Днем пошла отправить Анусе корзину цветов, а потом в МХАТ. Там неожиданно выясняли отношения с Оленькой, я ей сказала, что она ради Немировича готова продать кого угодно. Оленька плакала, мне было ужасно больно, но лучше сказать то, что на душе, чем таить.
Вечером — одни. М. А. сидит над письмом к Сталину.
13 мая.
Утром телефонный звонок — Добраницкий. Я сказала, что М.А. нет дома.
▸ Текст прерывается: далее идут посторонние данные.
98. enoyl-[acyl-carrier-protein] reductase (NADH) (n-C4:0), EC 1.3.1.9
   But-2-enoyl-[acyl-carrier protein] + H+ + NADH → Butyryl-ACP (n-C4:0ACP) + NAD+  (cytosol)
   Genes: ECF_RS09175

99. 3-oxoacyl-[acyl-carrier-protein] synthase (n-C6:0), EC 2.3.1.41
   Butyryl-ACP (n-C4:0ACP) + H+ + Malonyl-[acyl-carrier protein] → 3-Oxohexanoyl-[acyl-carrier protein] + acyl carrier protein + CO2  (cytosol)
   Genes: ((ECF_RS03020 or ECF_RS04135) and ECF_RS04155) or ECF_RS04765

100. 3-oxoacyl-[acyl-carrier-protein] reductase (n-C6:0), EC 1.1.1.100
   3-Oxohexanoyl-[acyl-carrier protein] + H+ + NADPH ⇌ (R)-3-Hydroxyhexanoyl-[acyl-carrier protein] + NADP+  (cytosol)
   Genes: ECF_RS04145 or ECF_RS03000

101. 3-hydroxyacyl-[acyl-carrier-protein] dehydratase (n-C6:0), EC 4.2.1.59
   (R)-3-Hydroxyhexanoyl-[acyl-carrier protein] → H2O + trans-Hex-2-enoyl-[acyl-carrier protein]  (cytosol)

102. enoyl-[acyl-carrier-protein] reductase (NADH) (n-C6:0), EC 1.3.1.9
   H+ + NADH + trans-Hex-2-enoyl-[acyl-carrier protein] → Hexanoyl-ACP (n-C6:0ACP) + NAD+  (cytosol)
   Genes: ECF_RS09175

103. 3-oxoacyl-[acyl-carrier-protein] synthase (n-C8:0), EC 2.3.1.41
   H+ + Hexanoyl-ACP (n-C6:0ACP) + Malonyl-[acyl-carrier protein] → 3-Oxooctanoyl-[acyl-carrier protein] + acyl carrier protein + CO2  (cytosol)
   Genes: ((ECF_RS04135 or ECF_RS03020) and ECF_RS04155) or ECF_RS04765

104. 3-oxoacyl-[acyl-carrier-protein] reductase (n-C8:0), EC 1.1.1.100
   3-Oxooctanoyl-[acyl-carrier protein] + H+ + NADPH ⇌ (R)-3-Hydroxyoctanoyl-[acyl-carrier protein] + NADP+  (cytosol)
   Genes: ECF_RS04145 or ECF_RS03000

105. 3-hydroxyacyl-[acyl-carrier-protein] dehydratase (n-C8:0), EC 4.2.1.59
   (R)-3-Hydroxyoctanoyl-[acyl-carrier protein] → H2O + trans-Oct-2-enoyl-[acyl-carrier protein]  (cytosol)

106. enoyl-[acyl-carrier-protein] reductase (NADH) (n-C8:0), EC 1.3.1.9
   H+ + NADH + trans-Oct-2-enoyl-[acyl-carrier protein] → NAD+ + Octanoyl-ACP (n-C8:0ACP)  (cytosol)
   Genes: ECF_RS09175

107. 3-oxoacyl-[acyl-carrier-protein] synthase (n-C10:0), EC 2.3.1.41
   H+ + Malonyl-[acyl-carrier protein] + Octanoyl-ACP (n-C8:0ACP) → 3-Oxodecanoyl-[acyl-carrier protein] + acyl carrier protein + CO2  (cytosol)
   Genes: ((ECF_RS03020 or ECF_RS04135) and ECF_RS04155) or ECF_RS04765

108. 3-oxoacyl-[acyl-carrier-protein] reductase (n-C10:0), EC 1.1.1.100
   3-Oxodecanoyl-[acyl-carrier protein] + H+ + NADPH ⇌ (R)-3-Hydroxydecanoyl-[acyl-carrier protein] + NADP+  (cytosol)
   Genes: ECF_RS04145 or ECF_RS03000

109. 3-hydroxyacyl-[acyl-carrier-protein] dehydratase (n-C10:0), EC 4.2.1.59
   (R)-3-Hydroxydecanoyl-[acyl-carrier protein] → H2O + trans-Dec-2-enoyl-[acyl-carrier protein]  (cytosol)

110. enoyl-[acyl-carrier-protein] reductase (NADH) (n-C10:0), EC 1.3.1.9
   H+ + NADH + trans-Dec-2-enoyl-[acyl-carrier protein] → Decanoyl-ACP (n-C10:0ACP) + NAD+  (cytosol)
   Genes: ECF_RS09175

111. 3-oxoacyl-[acyl-carrier-protein] synthase (n-C12:0), EC 2.3.1.41
   Decanoyl-ACP (n-C10:0ACP) + H+ + Malonyl-[acyl-carrier protein] → 3-Oxododecanoyl-[acyl-carrier protein] + acyl carrier protein + CO2  (cytosol)
   Genes: ((ECF_RS03020 or ECF_RS04135) and ECF_RS04155) or ECF_RS04765

112. 3-oxoacyl-[acyl-carrier-protein] reductase (n-C12:0), EC 1.1.1.100
   3-Oxododecanoyl-[acyl-carrier protein] + H+ + NADPH ⇌ (R)-3-Hydroxydodecanoyl-[acyl-carrier protein] + NADP+  (cytosol)
   Genes: ECF_RS03000 or ECF_RS04145

113. 3-hydroxyacyl-[acyl-carrier-protein] dehydratase (n-C12:0), EC 4.2.1.59
   (R)-3-Hydroxydodecanoyl-[acyl-carrier protein] → H2O + trans-Dodec-2-enoyl-[acyl-carrier protein]  (cytosol)

114. enoyl-[acyl-carrier-protein] reductase (NADH) (n-C12:0), EC 1.3.1.9
   H+ + NADH + trans-Dodec-2-enoyl-[acyl-carrier protein] → Dodecanoyl-ACP (n-C12:0ACP) + NAD+  (cytosol)
   Genes: ECF_RS09175

115. 3-oxoacyl-[acyl-carrier-protein] synthase (n-C14:0), EC 2.3.1.41
   Dodecanoyl-ACP (n-C12:0ACP) + H+ + Malonyl-[acyl-carrier protein] → 3-Oxotetradecanoyl-[acyl-carrier protein] + acyl carrier protein + CO2  (cytosol)
   Genes: ((ECF_RS03020 or ECF_RS04135) and ECF_RS04155) or ECF_RS04765
Path2Models BMID000000142350: Glyoxylate and dicarboxylate metabolism
Organism: Megamonas hypermegale ART12/1
14 reactions and 18 genes.
The model assigns no subsystems; reactions are grouped by the KEGG pathway of their KEGG reaction. Arrows are two-way because the pipeline did not curate directions.

1. isocitrate hydro-lyase (cis-aconitate-forming), EC 4.2.1.3
   H2O + cis-aconitate(3-) <=> isocitrate(3-)  (intracellular)
   Genes: MHY_29120

2. citrate hydro-lyase (cis-aconitate-forming), EC 4.2.1.3, 4.2.1.4
   H2O + cis-aconitate(3-) <=> citrate  (intracellular)
   Genes: MHY_29120

3. acetyl-CoA:oxaloacetate C-acetyltransferase (thioester-hydrolysing), EC 2.3.3.1, 2.3.3.3, 4.1.3.7
   H2O + acetyl-CoA(4-) + oxaloacetate <=> H(+) + CoA + citrate  (intracellular)
   Genes: MHY_29140

4. ATP:(R)-glycerate 3-phosphotransferase, EC 2.7.1.31
   H(+) + 3-phospho-D-glycerate + ADP <=> D-glycerate + ATP  (intracellular)
   Genes: MHY_28400

5. (R)-Methylmalonyl-CoA CoA-carbonylmutase, EC 5.4.99.2
   succinyl-CoA(5-) <=> (R)-methylmalonyl-CoA(5-)  (intracellular)
   Genes: MHY_07470 or MHY_07480 or MHY_14060 or MHY_14070

6. Methylmalonyl-CoA epimerase, EC 5.1.99.1
   (R)-methylmalonyl-CoA(5-) <=> (S)-methylmalonyl-CoA(5-)  (intracellular)
   Genes: MHY_07440 or MHY_07450

7. 4-hydroxy-2-oxoglutarate glyoxylate-lyase (pyruvate-forming), EC 4.1.1.3, 4.1.2.14, 4.1.3.16
   pyruvate + glyoxylate <=> 4-hydroxy-2-oxoglutarate(2-)  (intracellular)
   Genes: MHY_20800

8. 2-Phosphoglycolate phosphohydrolase, EC 3.1.3.18
   H2O + 2-phosphonatoglycolate(3-) <=> glycolate + phosphate  (intracellular)
   Genes: MHY_01480 or MHY_03160 or MHY_08350

9. (2S)-ethylmalonyl-CoA epimerase, EC 5.1.99.1
   (2S)-ethylmalonyl-CoA <=> (S)-ethylmalonyl-CoA  (intracellular)
   Genes: MHY_07440 or MHY_07450

10. (S)-malate:NAD+ oxidoreductase, EC 1.1.1.299, 1.1.1.37, 1.1.1.38
   H(+) + NADH(2-) + oxaloacetate <=> NAD(+) + (S)-malate  (intracellular)
   Genes: MHY_19490

11. 1,2-Ethanediol:NAD+ oxidoreductase, EC 1.1.1.77
   H(+) + NADH(2-) + glycolaldehyde <=> ethylene glycol + NAD(+)  (intracellular)
   Genes: MHY_22270

12. glycine synthase, EC 1.4.4.2, 1.8.1.4, 2.1.2.10
   glycine + (6S)-5,6,7,8-tetrahydrofolate + NAD(+) <=> NADH(2-) + CO(2) + NH4(+) + (6R)-5,10-methylenetetrahydrofolate  (intracellular)
   Genes: MHY_28900 or MHY_28910

13. 5,10-Methylenetetrahydrofolate:glycine hydroxymethyltransferase, EC 2.1.2.1
   (6R)-5,10-methylenetetrahydrofolate + H2O + glycine <=> L-serine + (6S)-5,6,7,8-tetrahydrofolate  (intracellular)
   Genes: MHY_07050 or MHY_28910

14. L-Serine:glyoxylate aminotransferase, EC 2.6.1.45
   L-serine + glyoxylate <=> glycine + 3-hydroxypyruvate  (intracellular)
   Genes: MHY_07050

Genes: MHY_29120, MHY_29140, MHY_19490, MHY_28400, MHY_07050, MHY_28910, MHY_07470, MHY_07480, MHY_14060, MHY_14070, MHY_07440, MHY_07450, MHY_20800, MHY_22270, MHY_01480, MHY_03160, MHY_08350, MHY_28900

— Тогда разрешите с Вами поговорить?.. У меня есть поручение от одного очень ответственного товарища переговорить с М. А. по поводу его работы, его настроения... Мы очень виноваты перед ним... Теперь точно выяснилось, что вся эта сволочь в лице Киршона, Афиногенова и других специально дискредитировала М. А., чтобы его уничтожить, иначе не могли бы существовать как драматурги они... Булгаков очень ценен для Республики, он — лучший драматург...
Вообще весь разговор в этом духе.
— Можно ли сегодня приехать днем повидаться с Михаилом Афанасьевичем?
Я сказала, что сегодня не удастся, попросила позвонить в три часа, чтобы условиться на завтра.
Ровно в три звонок, условились на завтра — приедет в 10 часов вечера.
После обеда ходила с Анусей смотреть «Под крышами Парижа».
Вечером — одни. М. А. сидит и правит роман — с самого начала («О Христе и дьяволе»).
14 мая.
Вечером — Добраницкий. М. А-чу нездоровилось, разговаривал, лежа в постели. Тема Добраницкого — мы очень виноваты перед вами, но это произошло оттого, что на культурном фронте у нас работали вот такие как Киршон, Афиногенов, Литовский... Но теперь мы их выкорчевываем. Надо исправить дело, вернувши вас на драматургический фронт. Ведь у нас с вами (то есть у партии и у драматурга Булгакова) оказались общие враги и, кроме того, есть и общая тема — «Родина» — и далее все так же.
М. А. говорит, что он умен, сметлив, а разговор его, по мнению М. А., — более толковая, чем раньше, попытка добиться того, чтобы он написал если не агитационную, то хоть оборонную пьесу.
Лицо, которое стоит за ним, он не назвал, а М. А. и не добивался узнать.
Добраницкий сказал, что идет речь и о возвращении к работе Николая Эрдмана.
15 мая.
Утром — телефонный звонок Добраницкого. Предлагает М. А., если ему нужны какие-нибудь книги для работы, — их достать.
Днем был Дмитриев.
— Пишите агитационную пьесу!
М. А. говорит:
— Скажите, кто вас подослал?
Дмитриев захохотал.
Потом стал говорить серьезно.
— Довольно! Вы ведь государство в государстве! Сколько это может продолжаться? Надо сдаваться, все сдались. Один Вы остались. Это глупо!
Вечером — Ануся, Петя, Дмитриев. М. А. читал дальше роман. Дмитриев дремал на диване, а мы трое жадно слушали.
16 мая.
Сегодня удружил Самосуд. Прислал композитора Соловьева-Седого с началом оперы. Талантлив он бесспорно, но либретто никакого нету. Какие-то обрывки. Из колхозной жизни, пограничной.